Just one month after his ordination, Reverend Pacholski was called upon to organize Holy Cross Parish in Minneapolis. He served as pastor at Holy Cross until 1894. He was then transferred to the Diocese of Winona and installed as pastor of Saint Stanislaus Kostka Parish, in Winona, Minnesota. This growing parish had experienced a good deal of turmoil in recent years, and it is clear that Reverend Pacholski was expected to bring some needed order. This he accomplished. Winona was already becoming known by this time as the "Kashubian Capital of America;" although not of Kashubian birth himself, he had studied in the Kashubian region and quickly bonded with his new flock.

As pastor of Saint Stanislaus Kostka, Reverend Pacholski oversaw the completion and dedication of the 1895 church, and of the parish school constructed in 1905. He was instrumental in the establishment of Saint Casimir's, a daughter parish of Saint Stanislaus Kostka, on Winona's West End, and celebrated the first Holy Mass at Saint Casimir's on Christmas Day 1905.

Father Pacholski held the office of Consultor to the Most Reverend Joseph B. Cotter, first Bishop of Winona, which was a very unusual honor for a Polish-born priest serving in an American diocese.

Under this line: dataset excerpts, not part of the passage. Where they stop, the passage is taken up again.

Variants:
- a transposon mutant of gene bchP encoding geranylgeranyl-bacteriochlorophyll reductase possesses a structurally modified photosystem assembled with bacteriochlorophyll esterified with geranylgeraniol, rather than with phytol; Cereibacter sphaeroides [Addlesee 1999]
- construction of a a hybrid gene consisting of the 5'half of Rhodospirillum rubrum bchP and the 3' half of Rhodobacter sphaeroides bchP, with the fragments fused as for bchPDELTAx, possesses neither geranylgeranyl-bacteriopheophytin reductase nor geranylgeranyl-bacteriochlorophyll a reductase activity. When complenmentation of the mutant is attempted with a similar fusion between the 5' half of Rhodobacter sphaeroides bchP and the 3' half of Rhodospirillum rubrum bchP, expressed in plasmid pSK1bchPS/PR, not only is BpheaP biosynthesis restored, but approximately 10% of the Bchl present is found to be esterified with dihydro-GG. Complete restoration of both BchlaP and BpheaP synthesis is achieved by using the positive control plasmid, pSK1bchPS/PS, in which the two relevant Rhodobacter sphaeroides bchP fragments are reunited; Cereibacter sphaeroides [Addlesee 2002]
- construction of a chromosomal KmR insertion mutation of gene bchP performed by GTA-mediated homologous recombination; Rhodobacter capsulatus [Bollivar 1994]
- construction of a hybrid gene consisting of the 5' half of Rhodospirillum rubrum bchP and the 3' half of Rhodobacter sphaeroides bchP, with the fragments fused as for bchPDELTAx, possesses neither geranylgeranyl-bacteriopheophytin reductase nor geranylgeranyl-bacteriochlorophyll a reductase activity. When complenmentation of the mutant is attempted with a similar fusion between the 5' half of Rhodobacter sphaeroides bchP and the 3' half of Rhodospirillum rubrum bchP, expressed in plasmid pSK1bchPS/PR, not only is BpheaP biosynthesis restored, but approximately 10% of the Bchl present is found to be esterified with dihydro-GG. Complete restoration of both BchlaP and BpheaP synthesis is achieved by using the positive control plasmid, pSK1bchPS/PS, in which the two relevant Rhodobacter sphaeroides bchP fragments are reunited; Rhodospirillum rubrum [Addlesee 2002]
- generation of a gene CT2256 deletion mutant, which almost shows no apparent phenotype compared to the wild-type. The purple bacterium Rhodobacter capsulatus mutant strain DB391 defective in the bchP gene is partially complemented with the CT2256 gene, bacteriochlorophyllide a is synthesized in the mutant in addition to accumulating other intermediates, phenotype, overview; Chlorobaculum tepidum [Harada 2008]
- the bchP mutant T6G5 of purple photosynthetic bacterium Rhodobacter sphaeroides is blocked in the terminal hydrogenation steps of bacteriochlorophyll a biosynthesis. The mutant possesses only bacteriochlorophyll esterified with geranylgeraniol and has a reduced cellular level of the light-harvesting LH2 complex. Upon heterologous expression of the Synechocystis bchP homologue encoded by gene chlP, not only are hydrogenated forms of geranylgeranyl bacteriochlorophyllide a (bchlaGG) detectable, but the level of LH2 is increased, phenotype, overview; Cereibacter sphaeroides [Addlesee 1996]

Subunits:
- x * 44869, sequence calculation; Synechocystis sp. [Addlesee 1996]

Molecular weight:
- 44869 Da (x * 44869, sequence calculation); Synechocystis sp. [Addlesee 1996]

pH optimum:
- 8 (assay at); Cereibacter sphaeroides, Chlorobaculum tepidum [Addlesee 1999, Harada 2008]

Temperature optimum:
- 30 °C (assay at); Cereibacter sphaeroides [Addlesee 1999]

Cloning:
- expression in Escherichia coli; Cereibacter sphaeroides [Addlesee 1999]
- gene bchP, DNA and amino acid sequence determination and analysis, sequence comparison; Rhodospirillum rubrum [Addlesee 2002]
- gene bchP, DNA and amino acid sequence determination and analysis, sequence comparisons, recombinant expression of His-tagged enzyme in Escherichia coli strain BL21(DE3)pLysS. The recombinant enzyme complements the bchP insertion mutant T6G5; Cereibacter sphaeroides [Addlesee 1999]
- gene bchP, recombinant expression in Escherichia coli and in the plasmid-mobilizing Rhodobacter capsulatus strain TecS; Rhodobacter capsulatus [Bollivar 1994]
- gene bchP, sequence comparison with gene chlP from Synechocystis sp. strain PCC 6803; Cereibacter sphaeroides [Addlesee 1996]
- gene chfP, DNA and amino acid sequence determination and analysis, the enzyme partially complements a bchP mutant T6G5 of purple photosynthetic bacterium Rhodobacter sphaeroides, which is blocked in the terminal hydrogenation steps of bacteriochlorophyll a biosynthesis. The mutant possesses only bacteriochlorophyll esterified with geranylgeraniol and has a reduced cellular level of the light-harvesting LH2 complex. Upon heterologous expression of the Synechocystis bchP homologue, not only are hydrogenated forms of geranylgeranyl bacteriochlorophyllide a (bchlaGG) detectable, but the level of LH2 is increased, sequence comparison with gene chP from Rhodobacter sphaeroides strain NCIB 8253; Synechocystis sp. [Addlesee 1996]
- gene CT2256, recombinant expression in Rhodobacter capsulatus mutant strain DB391 defective in the bchP gene and partial complementation; Chlorobaculum tepidum [Harada 2008]

Names used:
- BchP; Cereibacter sphaeroides, Rhodospirillum rubrum [Addlesee 1999, Addlesee 2002]
- geranylgeranyl-bacteriochlorophyll reductase; Cereibacter sphaeroides [Addlesee 1999]
- geranylgeranyl-bacteriopheophytin reductase; Rhodospirillum rubrum, Cereibacter sphaeroides [Addlesee 2002]
- GG-Bphe reductase; Rhodospirillum rubrum, Cereibacter sphaeroides [Addlesee 2002]

References:
[Addlesee 1999] Addlesee, H.A.; Hunter, C.N. Physical mapping and functional assignment of the geranylgeranyl-bacteriochlorophyll reductase gene, bchP, of Rhodobacter sphaeroides (1999), J. Bacteriol., 181, 7248-7255.
[Addlesee 2002] Addlesee, H.A.; Hunter, C.N. Rhodospirillum rubrum possesses a variant of the bchP gene, encoding geranylgeranyl-bacteriopheophytin reductase (2002), J. Bacteriol., 184, 1578-1586.
[Bollivar 1994] Bollivar, D. Molecular genetic analysis of terminal steps in bacteriochlorophyll a biosynthesis: characterization of a Rhodobacter capsulatus strain that synthesizes geranylgeraniol-esterified bacteriochlorophyll a (1994), Biochemistry, 33, 12763-12768.
[Addlesee 1996] Addlesee, H.A.; Gibson, L.C.; Jensen, P.E.; Hunter, C.N. Cloning, sequencing and functional assignment of the chlorophyll biosynthesis gene, chlP, of Synechocystis sp. PCC 6803 (1996), FEBS Lett., 389, 126-130.
[Harada 2008] Harada, J.; Miyago, S.; Mizoguchi, T.; Azai, C.; Inoue, K.; Tamiaki, H.; Oh-oka, H. Accumulation of chlorophyllous pigments esterified with the geranylgeranyl group and photosynthetic competence in the CT2256-deleted mutant of the green sulfur bacterium Chlorobium tepidum (2008), Photochem. Photobiol. Sci., 7, 1179-1187.
Transcription factor: CAT (catalase)
Species: Homo sapiens
Database: OmniPath curated transcription factor targets

Targets, with the resources that list them (1):
- FOXA2 (forkhead box A2): KEGG
2-(1,2-Epoxy-1,2-dihydrophenyl)acetyl-CoA (cpd21301) in ModelSEED biochemistry

formula C29H38N7O18P3S, charge -4, mass 901.0; SMILES CC(C)(COP(=O)([O-])OP(=O)([O-])OC[C@H]1O[C@@H](n2cnc3c(N)ncnc32)[C@H](O)[C@@H]1OP(=O)([O-])[O-])[C@@H](O)C(=O)NCCC(=O)NCCSC(=O)CC12C=CC=CC1O2; InChIKey ZTMHVINYLDVBNO-FOGVYBFTSA-J

Synonyms: 2-{7-oxabicyclo[4.1.0]hepta-2,4-dien-1-yl}acetyl-CoA; 3'-phosphonatoadenosine 5'-{3-[(3R)-4-{[3-({2-[(7-oxabicyclo[4.1.0]hepta-2,4-dien-1-ylacetyl)sulfanyl]ethyl}amino)-3-oxopropyl]amino}-3-hydroxy-2,2-dimethyl-4-oxobutyl] diphosphate}

KEGG C20062; MetaCyc CPD0-2362; ChEBI 63458

Formed in:
- 2-Oxepin-2(3H)-ylideneacetyl-CoA => 2-(1,2-Epoxy-1,2-dihydrophenyl)acetyl-CoA (rxn16678, EC 5.3.3.18)
- NADPH + O2 + H+ + Phenylacetyl-CoA => H2O + NADP + 2-(1,2-Epoxy-1,2-dihydrophenyl)acetyl-CoA (rxn16679, EC 1.14.13.149)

He was elevated to the rank of Monsignor by Pope Benedict XV on August 17, 1918. He was admired and loved by his parishioners as a stern shepherd who always cared deeply for his beloved flock; in his role as pastor of Saint Stanislaus Kostka he was also regarded as the leader of Winona's Kaszubian Polish community.

The Right Reverend Monsignor Jakub W.J. Pacholski died unexpectedly of a heart attack on July 27, 1932, at the Saint Stanislaus rectory. He was succeeded as pastor by his former assistant, the Winona-educated Father Jozef Cieminski. There were as many as 2,000 mourners at his funeral, including over 100 fellow priests. Reverend Pacholski is buried at Saint Mary's Cemetery in Winona, alongside other leading clerics of the diocese.